TASK TO COMPLETE
The answer must be the lines from the one containing "4. H+ + 2 dioxygen" through the last line of the data below, copied exactly, with nothing else.
===== GIVEN DATA =====
   enzyme: canadine synthase [Papaver somniferum], encoded by CYP719A21; evidence: PMID 24316226, 22653730. Note: Differential transcriptom analysis of various Papaver somniferum chemotypes either high or low in noscapine and utilizing a known CYP719A1 homolog was used to identify a cDNA encoding for a (S)-canadine synthase (CYP719A21). The cDNA was expressed in yeast, partially purified and the heterologous enzyme characterized. It could be shown that CYP719A21 in vitro expressed a very high substrate specificity and only accepted S-tetrahydrocolumbamine, catalyzed the formation of its methylenedioxy bridge and yielded S-canadine in the process. The (S)-canadine synthase encoded by CYP719A21 was expressed in all organs investigated but highest in the stem which coincided with the accumulation of noscapine in those organs. The application of virus-induced gene silencing (VIGS) suppressed the transcript levels of CYP719A21 resulting in a severe decrease of noscapine in the opium poppy plant but did not affect the level of other major alkaloids. This technique had previously been used to identify the CYP719A21 and its potential involvement in the noscapine biosynthetic pathway.
   enzyme: (S)-canadine synthase [Argemone mexicana], encoded by CYP719A13; evidence: PMID 21094631. Note: Utilizing an EST dataset obtained from roots of Argemone mexicana and querying the dataset with CYP719A homologs, two cytochrome P450 enzymes (CYP719A13 and CYP719A14) were identified as potential enzymes involved in the biosynthesis of alkaloids in this plant. The cDNA of CYP719A13 was heterologously expressed in Spodoptera frugiperda Sf9 cells, partially purified and characterized with respect to its catalytic and physico-chemical properties. It could be demonstrated that CYP719A13 acts as a benzylisoquinoline synthase. In addition, the enzyme exhibited multiple enzyme activities towards the formation of the methylenedioxy bridges in (S)-cheilanthifoline, (S)-scoulerine and (S)-tetrahydrocolumbamine, yielding (S)-stylopine, (S)-nandinine and (S)-canadine, respectively. CYP719A13 was highly expressed in mature roots and slightly less in stems and leaves of Argemone mexicana. At least in that plant, CYP719A13 appears to be involved in the biosynthetic pathways of both sanguinarine and berberine.
4. H+ + 2 dioxygen + (S)-canadine => 2 hydrogen peroxide + berberine (EC 1.3.3.8; TETRAHYDROBERBERINE-OXIDASE-RXN)
   enzyme: (S)-tetrahydroprotoberberine oxidase [Berberis Wilsoniae], gene not recorded; inhibited by (R)-norreticuline, dicoumarol, hydrogen peroxide, Ag+, morin, berberine, jatrorrhizine, Cd2+, Hg2+, acetylacetone; located in vesicle. Note: In addition to (S)-tetrahydroprotoberberine oxidase (STOX), Coptis (S)-canadine oxidase (COX) can also convert (S)-canadine to berberine. The major differences between the two enzymes are that COX requires iron as a cofactor whereas STOX is a flavoenzyme, and that COX is substrate-specific. Only (S)-canadine was reported an effective substrate of COX, whereas (S)-scoulerine and (S)-norreticuline are not. It is worth mention that the authors originally proposed that, unlike in Coptis, berberine biosynthesis in Berberis is proceeded through columbamine, not canadine. This however was indicated later not the case.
=====
PROBLEM SOLUTION
4. H+ + 2 dioxygen + (S)-canadine => 2 hydrogen peroxide + berberine (EC 1.3.3.8; TETRAHYDROBERBERINE-OXIDASE-RXN)
   enzyme: (S)-tetrahydroprotoberberine oxidase [Berberis Wilsoniae], gene not recorded; inhibited by (R)-norreticuline, dicoumarol, hydrogen peroxide, Ag+, morin, berberine, jatrorrhizine, Cd2+, Hg2+, acetylacetone; located in vesicle. Note: In addition to (S)-tetrahydroprotoberberine oxidase (STOX), Coptis (S)-canadine oxidase (COX) can also convert (S)-canadine to berberine. The major differences between the two enzymes are that COX requires iron as a cofactor whereas STOX is a flavoenzyme, and that COX is substrate-specific. Only (S)-canadine was reported an effective substrate of COX, whereas (S)-scoulerine and (S)-norreticuline are not. It is worth mention that the authors originally proposed that, unlike in Coptis, berberine biosynthesis in Berberis is proceeded through columbamine, not canadine. This however was indicated later not the case.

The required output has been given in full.